Jarod Wilson wrote:
On Thursday 17 April 2008 11:11:40 am John Summerfield wrote:
Jarod Wilson wrote:
[...]
A drawback is that the NIC's driver has to be in the kernel for ip=dhcp
to work. I presume the same applies for this.
Yes, as I understand it, the NIC driver has to be up and running for
netconsole to work (netconsole relies on a polling mode feature that has
to be implemented in each NIC driver), so to make this doable, we'd have
to turn on the in-kernel dhcp server and build all netconsole-capable NIC
drivers into the kernel. I'm guessing chances are slim that'll happen,
but I'm not guessing in any official capacity. :)
I'd be fairly surprised to find ne2000, tulip and such, but (given the
amount of RAM commonly available these days) it might not be so silly to
build, for example, support for Gbit NICs, or for NICs commonly found
built into recent mobos.
Except that I'm pretty sure most of the big NIC vendors really want their
drivers built as modules -- easier to replace them with updated variants that
way to support new hardware before the next dot release.
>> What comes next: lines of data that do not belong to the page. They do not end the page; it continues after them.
EMBL GEMs Pedobacter oryzae DSM 19973: genome-scale metabolic model of Pedobacter oryzae DSM 19973
Built automatically with CarveMe from the RefSeq genome (Machado et al. 2018, PMID 30192979).

The model has 1437 reactions, 1083 metabolites and 609 genes. Metabolites by compartment: cytosol 782, periplasm 167, extracellular space 134.
The model file names no subsystems; reactions are grouped by the subsystem or pathway that their identifiers have in BiGG, VMH, KEGG or MetaCyc.

Subsystems (reactions, genes):
- Exchange and demand reactions: 132, 0
- Glycerophospholipid metabolism: 111, 12
- Cell Envelope Biosynthesis: 106, 35
- Cofactor and Prosthetic Group Biosynthesis: 102, 84
- Nucleotide Salvage Pathway: 93, 48
- Transport, Inner Membrane: 84, 34
- Transport, Outer Membrane Porin: 64, 3
- Alternate Carbon Metabolism: 56, 51
- Membrane Lipid Metabolism: 44, 24
- Transport: 43, 22
- Lipopolysaccharide Biosynthesis / Recycling: 43, 24
- Transport, extracellular: 38, 15
- Inorganic Ion Transport and Metabolism: 33, 16
- Murein Recycling: 25, 14
- Purine and Pyrimidine Biosynthesis: 22, 21
- Glycolysis / Gluconeogenesis: 22, 33
- Arginine and proline metabolism: 21, 18
- Valine, leucine, and isoleucine metabolism: 20, 13
- Transport, Outer Membrane: 19, 8
- Methionine Metabolism: 19, 13
- Tyrosine, Tryptophan, and Phenylalanine Metabolism: 19, 18
- Lysine metabolism: 16, 8
- Histidine metabolism: 15, 14
- Reactions with no subsystem: 13, 8
- Threonine and Lysine Metabolism: 12, 16
- Cysteine Metabolism: 11, 13
- Murein Biosynthesis: 11, 7
- Amino acids and related molecules: 10, 6
- Oxidative Phosphorylation: 10, 15
- Membrane Metabolism: 10, 0
- Pentose phosphate pathway: 10, 9
- Citric Acid Cycle: 9, 13
- Folate Metabolism: 9, 7
- Pyruvate metabolism: 8, 6
- Lipids: 7, 7
- Alanine and Aspartate Metabolism: 6, 9
- Carbohydrates and related molecules: 6, 2
- Nitrogen metabolism: 6, 5
- Glycine and Serine Metabolism: 6, 10
- NAD Metabolism: 6, 5
- Methylglyoxal Metabolism: 5, 4
- Pyrimidine metabolism: 5, 4
- Vitamins and Cofactor Biosynthesis: 5, 6
- Central Metabolism: 5, 11
- Glutamate metabolism: 5, 6
- Anaplerotic Reactions: 5, 6
- 4 hydroxyphenylacetate catabolism: 4, 2
- Nucleotide Metabolism: 4, 4
- Amino Acid Metabolism: 4, 3
- Starch and sucrose metabolism: 4, 3
- Energy Metabolism: 4, 2
- Valine, leucine and isoleucine degradation: 4, 2
- Glycine, serine, alanine, and threonine metabolism: 4, 3
- Riboflavin metabolism: 3, 4
- TCA cycle: 3, 6
- Sulfur metabolism: 3, 3
- Membrane bioenergetics: 3, 1
- Fatty acid synthesis: 3, 2
- Glyoxylate and dicarboxylate metabolism: 3, 3
- Coenzymes and prosthetic groups: 3, 2
- Tyrosine metabolism: 2, 1
- Fatty Acid Degradation: 2, 3
- Propanoate metabolism: 2, 4
- Nucleotides and nucleic acids: 2, 4
- Nucleotides: 2, 3
- Glycerolipid metabolism: 2, 2
- Purine metabolism: 2, 1
- cyanophycin metabolism: 2, 2
- Fatty Acid Metabolism: 2, 0
- Phosphate and sulfur: 2, 0
- Glyoxylate Metabolism: 2, 0
- Glutathione metabolism: 2, 1
- Biomass and maintenance functions: 2, 3
- Gluconeogenesis: 2, 1
- Respiration: 2, 2
- Pyruvate Met: 1, 1
- IMP Biosynthesis: 1, 2
- Redox Metabolism: 1, 2
- Starch metabolism: 1, 1
- Transport, ABC system: 1, 0
- Alternate Carbon and Nitrogen source, Amines and Polyamines Metabolism: 1, 1
- Lysine biosynthesis: 1, 1
- Folate biosynthesis: 1, 2
- UTP/CTP de novo Synthesis: 1, 1
- Tetrahydrobiopterin: 1, 1
- Fatty acid activation: 1, 1
- Galactose metabolism: 1, 0
- Glycine, serine and threonine metabolism: 1, 0
- One carbon pool by folate: 1, 2
- Glycogen Metabolism: 1, 1
- Other Amino Acid Metabolism: 1, 1
- Butanoate metabolism: 1, 4
- Terpenoid backbone biosynthesis: 1, 1
- Fatty acid elongation: 1, 2
- Laminarine Metabolism: 1, 1
- Fructose and mannose metabolism: 1, 1
- Polyprenyl Metabolism: 1, 0
- 1 2 Propanediol Catabolism: 1, 0
- Other: 1, 0
- Nitrite metabolism: 1, 1
- Aromatic Acid Breakdown: 1, 1
- Homogentisate Pathway: 1, 1
- Vitamin B6 metabolism: 1, 1
- Pyridoxine Metabolism: 1, 1
- Alternate Carbon source: 1, 0
- Cofactor and Prosthetic Group Metabolism: 1, 2

Biomass reaction Biomass reaction: 0.000215957 10-Formyltetrahydrofolate + 0.497466 L-Alanine + 0.000215957 S-Adenosyl-L-methionine + 0.286451 L-Arginine + 0.233442 L-Asparagine + 0.233442 L-Aspartate + 52.4155 ATP + 0.00504062 Calcium + 0.00504062 Chloride + 0.000557809 Coenzyme A + 9.68419e-05 Co2+ + 0.129292 CTP + 0.000686609 Cu2+ + 0.0886878 L-Cysteine + 0.0253397 DATP + 0.0261638 DCTP + 0.0261638 DGTP + 0.0253397 DTTP + 0.000215957 Flavin adenine dinucleotide oxidized + 0.00650293 Fe2+ + 0.00756142 Fe3+ + 0.254849 L-Glutamine + 0.254849 L-Glutamate + 0.59329 Glycine + 0.208303 GTP + 47.0666 H2O + 0.0917461 L-Histidine + 0.281354 L-Isoleucine + 0.189029 Potassium + 0.436303 L-Leucine + 0.332324 L-Lysine + 0.148832 L-Methionine + 0.00840103 Magnesium + 0.000215957 5,10-Methylenetetrahydrofolate + 0.000669178 Mn2+ + 9.68419e-05 Menaquinol 8 + 0.00177318 Nicotinamide adenine dinucleotide + 0.000432883 Nicotinamide adenine dinucleotide phosphate + 0.179414 L-Phenylalanine + 0.214074 L-Proline + 0.000215957 Pyridoxal 5'-phosphate + 0.000215957 Riboflavin + 0.208977 L-Serine + 0.004201 Sulfate + 0.000215957 5,6,7,8-Tetrahydrofolate + 0.000215957 Thiamine diphosphate + 0.245675 L-Threonine + 0.0550478 L-Tryptophan + 0.133541 L-Tyrosine + 0.0968419 Undecaprenyl-diphospho-N-acetylmuramoyl-(N-acetylglucosamine)-L-ala-D-glu-meso-2,6-diaminopimeloyl-D-ala-D-ala + 0.139553 UTP + 0.409798 L-Valine + 0.000330231 Zinc => 52.2462 ADP + 52.2462 H+ + 52.242 Phosphate + 0.749462 Diphosphate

If anything, I think
there's more push to make more things modular than there is to make anything
built-in, without significant justification.
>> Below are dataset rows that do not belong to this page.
Phytohormone action > cytokinin > perception and signal transduction
Fragaria vesca, MapMan bin assignment (PLAZA 5.0)

Identifier: 11.4.2
Parent terms: is a Phytohormone action > cytokinin
Child terms with annotated genes: Phytohormone action > cytokinin > perception and signal transduction > receptor protein (AHK) (4); Phytohormone action > cytokinin > perception and signal transduction > signal transducer (AHP) (10); Phytohormone action > cytokinin > perception and signal transduction > signalling pathway activator (CKI1) (2); Phytohormone action > cytokinin > perception and signal transduction > B-type ARR response activator (8); Phytohormone action > cytokinin > perception and signal transduction > A-type ARR response negative regulator (7)

Phytohormone action > cytokinin > perception and signal transduction > receptor protein (AHK) (4):
FvH4_3g03620 FvH4_4g23590 FvH4_4g33130 FvH4_6g41180

Phytohormone action > cytokinin > perception and signal transduction > signal transducer (AHP) (10):
FvH4_1g06050 FvH4_6g29740 FvH4_3g01870 FvH4_4g16820 FvH4_2g35290 FvH4_3g33681 FvH4_6g32380 FvH4_6g18230 FvH4_2g24320 FvH4_6g04970

Phytohormone action > cytokinin > perception and signal transduction > signalling pathway activator (CKI1) (2):
- FvH4_5g39340
- FvH4_2g00520

Phytohormone action > cytokinin > perception and signal transduction > B-type ARR response activator (8):
FvH4_7g28980 FvH4_2g40890 FvH4_6g29050 FvH4_4g33470 FvH4_4g19230 FvH4_4g24870 FvH4_7g07970 FvH4_1g01300

Phytohormone action > cytokinin > perception and signal transduction > A-type ARR response negative regulator (7):
- FvH4_5g16240
- FvH4_7g02970
- FvH4_6g25290
- FvH4_7g25970
- FvH4_2g00450
- FvH4_4g35230
- FvH4_2g27180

I've reread the documentation; it doesn't say that it does what I'd like
it to do (I don't like manually specifying IP addresses).
netconsole does work as a module, so if I get it all into an initrd it
should work, provided the kernel's dhcp _client_ it available it could
work as I'd like.
It won't get everything, but it might log up the problem I have with the
kernel not finding my disks.
Sounds plausible. I'd say file an RFE, if you haven't already. Now, if
Sounds sensible, but I'd like to propose a solution too, that might
actually work. Or at least point to this thread.
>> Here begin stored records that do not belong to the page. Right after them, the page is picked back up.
Clusters of the STRING functional association network
Organism: Bombyx mori

Regulation of glial cell differentiation, and Synaptonemal complex assembly: H9IT75_BOMMO, H9ITH7_BOMMO, H9J9I9_BOMMO, H9JE55_BOMMO, H9JWC4_BOMMO
Mixed, incl. Cdc42 protein signal transduction, and O-acetyltransferase activity: H9IUL0_BOMMO, H9JA29_BOMMO, H9JMN3_BOMMO, H9JMN4_BOMMO, H9JQY5_BOMMO, H9JRG9_BOMMO
O-linked glycosylation, and Pre-NOTCH Expression and Processing: H9IS52_BOMMO, H9ITZ8_BOMMO, H9IU03_BOMMO, H9IUY4_BOMMO, H9IV10_BOMMO, H9IV11_BOMMO, H9IVT4_BOMMO, H9IW03_BOMMO, H9IW04_BOMMO, H9IXC3_BOMMO, H9IXI5_BOMMO, H9IYH7_BOMMO, Adamts-1, H9IYZ0_BOMMO, H9IZB9_BOMMO, H9IZG0_BOMMO, H9J058_BOMMO, H9J1F7_BOMMO, H9J2D5_BOMMO, H9J2D6_BOMMO, H9J2M6_BOMMO, H9J475_BOMMO, H9J4C4_BOMMO, H9J4C5_BOMMO, Adamts-like, H9J4Y7_BOMMO, H9J6I7_BOMMO, H9J6Y7_BOMMO, H9J6Y8_BOMMO, H9J796_BOMMO, Pofut1, H9J931_BOMMO, H9JAY7_BOMMO, H9JAY8_BOMMO, H9JDA4_BOMMO, H9JDV0_BOMMO, H9JH98_BOMMO, H9JHA7_BOMMO, H9JHF2_BOMMO, H9JJW1_BOMMO, H9JL64_BOMMO, H9JLN5_BOMMO, GalNAc-T, H9JMM6_BOMMO, H9JMR3_BOMMO, H9JNF3_BOMMO, H9JRR2_BOMMO, H9JT36_BOMMO, H9JT37_BOMMO, H9JWQ3_BOMMO, H9JWQ4_BOMMO, H9JWQ5_BOMMO, H9JX65_BOMMO, H9JYD6_BOMMO, pofut2
Mixed, incl. O-glycosylation of TSR domain-containing proteins, and Pre-NOTCH Expression and Processing: H9IS52_BOMMO, H9ITZ8_BOMMO, H9IV10_BOMMO, H9IV11_BOMMO, H9IW03_BOMMO, H9IW04_BOMMO, H9IXC3_BOMMO, H9IXI5_BOMMO, H9IYH7_BOMMO, Adamts-1, H9IYZ0_BOMMO, H9IZB9_BOMMO, H9IZG0_BOMMO, H9J058_BOMMO, H9J1F7_BOMMO, H9J2D5_BOMMO, H9J2D6_BOMMO, H9J2M6_BOMMO, H9J475_BOMMO, H9J4C4_BOMMO, H9J4C5_BOMMO, Adamts-like, H9J4Y7_BOMMO, H9J6I7_BOMMO, H9J796_BOMMO, Pofut1, H9J931_BOMMO, H9JAY7_BOMMO, H9JAY8_BOMMO, H9JDA4_BOMMO, H9JDV0_BOMMO, H9JHF2_BOMMO, H9JJW1_BOMMO, H9JL64_BOMMO, H9JLN5_BOMMO, H9JMM6_BOMMO, H9JMR3_BOMMO, H9JNF3_BOMMO, H9JRR2_BOMMO, H9JT36_BOMMO, H9JT37_BOMMO, H9JWQ3_BOMMO, H9JWQ4_BOMMO, H9JWQ5_BOMMO, pofut2
Mixed, incl. O-glycosylation of TSR domain-containing proteins, and Pre-NOTCH Expression and Processing: H9IS52_BOMMO, H9ITZ8_BOMMO, H9IV10_BOMMO, H9IV11_BOMMO, H9IW03_BOMMO, H9IW04_BOMMO, H9IXC3_BOMMO, H9IXI5_BOMMO, H9IYH7_BOMMO, Adamts-1, H9IYZ0_BOMMO, H9IZB9_BOMMO, H9IZG0_BOMMO, H9J058_BOMMO, H9J1F7_BOMMO, H9J2D5_BOMMO, H9J2D6_BOMMO, H9J475_BOMMO, H9J4Y7_BOMMO, H9J6I7_BOMMO, H9J796_BOMMO, Pofut1, H9J931_BOMMO, H9JAY7_BOMMO, H9JAY8_BOMMO, H9JDA4_BOMMO, H9JDV0_BOMMO, H9JHF2_BOMMO, H9JJW1_BOMMO, H9JL64_BOMMO, H9JLN5_BOMMO, H9JMM6_BOMMO, H9JMR3_BOMMO, H9JRR2_BOMMO, H9JT36_BOMMO, H9JT37_BOMMO, H9JWQ3_BOMMO, H9JWQ4_BOMMO, H9JWQ5_BOMMO, pofut2
O-glycosylation of TSR domain-containing proteins, and Pre-NOTCH Expression and Processing: H9IV10_BOMMO, H9IV11_BOMMO, H9IW03_BOMMO, H9IW04_BOMMO, H9IXC3_BOMMO, H9IXI5_BOMMO, H9IYH7_BOMMO, Adamts-1, H9IYZ0_BOMMO, H9J1F7_BOMMO, H9J2D5_BOMMO, H9J2D6_BOMMO, H9J6I7_BOMMO, Pofut1, H9JAY7_BOMMO, H9JAY8_BOMMO, H9JDA4_BOMMO, H9JDV0_BOMMO, H9JHF2_BOMMO, H9JL64_BOMMO, H9JLN5_BOMMO, H9JMM6_BOMMO, H9JT36_BOMMO, H9JT37_BOMMO, H9JWQ3_BOMMO, H9JWQ4_BOMMO, H9JWQ5_BOMMO, pofut2
O-glycosylation of TSR domain-containing proteins, and Pre-NOTCH Expression and Processing: H9IW03_BOMMO, H9IW04_BOMMO, H9IXC3_BOMMO, H9IXI5_BOMMO, Adamts-1, H9IYZ0_BOMMO, H9J2D5_BOMMO, H9J2D6_BOMMO, Pofut1, H9JAY7_BOMMO, H9JAY8_BOMMO, H9JDA4_BOMMO, H9JDV0_BOMMO, H9JL64_BOMMO, H9JLN5_BOMMO, H9JT36_BOMMO, H9JT37_BOMMO, H9JWQ3_BOMMO, H9JWQ4_BOMMO, H9JWQ5_BOMMO, pofut2
O-glycosylation of TSR domain-containing proteins: H9IXC3_BOMMO, Pofut1, H9JAY7_BOMMO, H9JAY8_BOMMO, H9JDA4_BOMMO, H9JL64_BOMMO, H9JLN5_BOMMO, H9JWQ3_BOMMO, H9JWQ4_BOMMO, H9JWQ5_BOMMO, pofut2
Fringe-like, and Spondin_N: H9IXC3_BOMMO, H9JAY7_BOMMO, H9JAY8_BOMMO, H9JL64_BOMMO, H9JLN5_BOMMO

netconsole is a module, can the NIC driver be a module and still get an IP
via the in-kernel dhcp client?
Read all about netconsole:
ls -go \ /usr/share/doc/kernel-doc*/Documentation/networking/netconsole.txt
I might be in better shape now I've had a nap. Just after I wrote the
above, I flicked the wrong switch and thought I'd induced a power
failure in my computer.
ON closer inspection (after a good night's sleep), it became apparent it
was only the screen.
I can't think of any good reason the kernel's dhcp would work, but if
one were in the initrd that would. Probably it could be done faster,
with less risk of side effects etc etc too, all good points.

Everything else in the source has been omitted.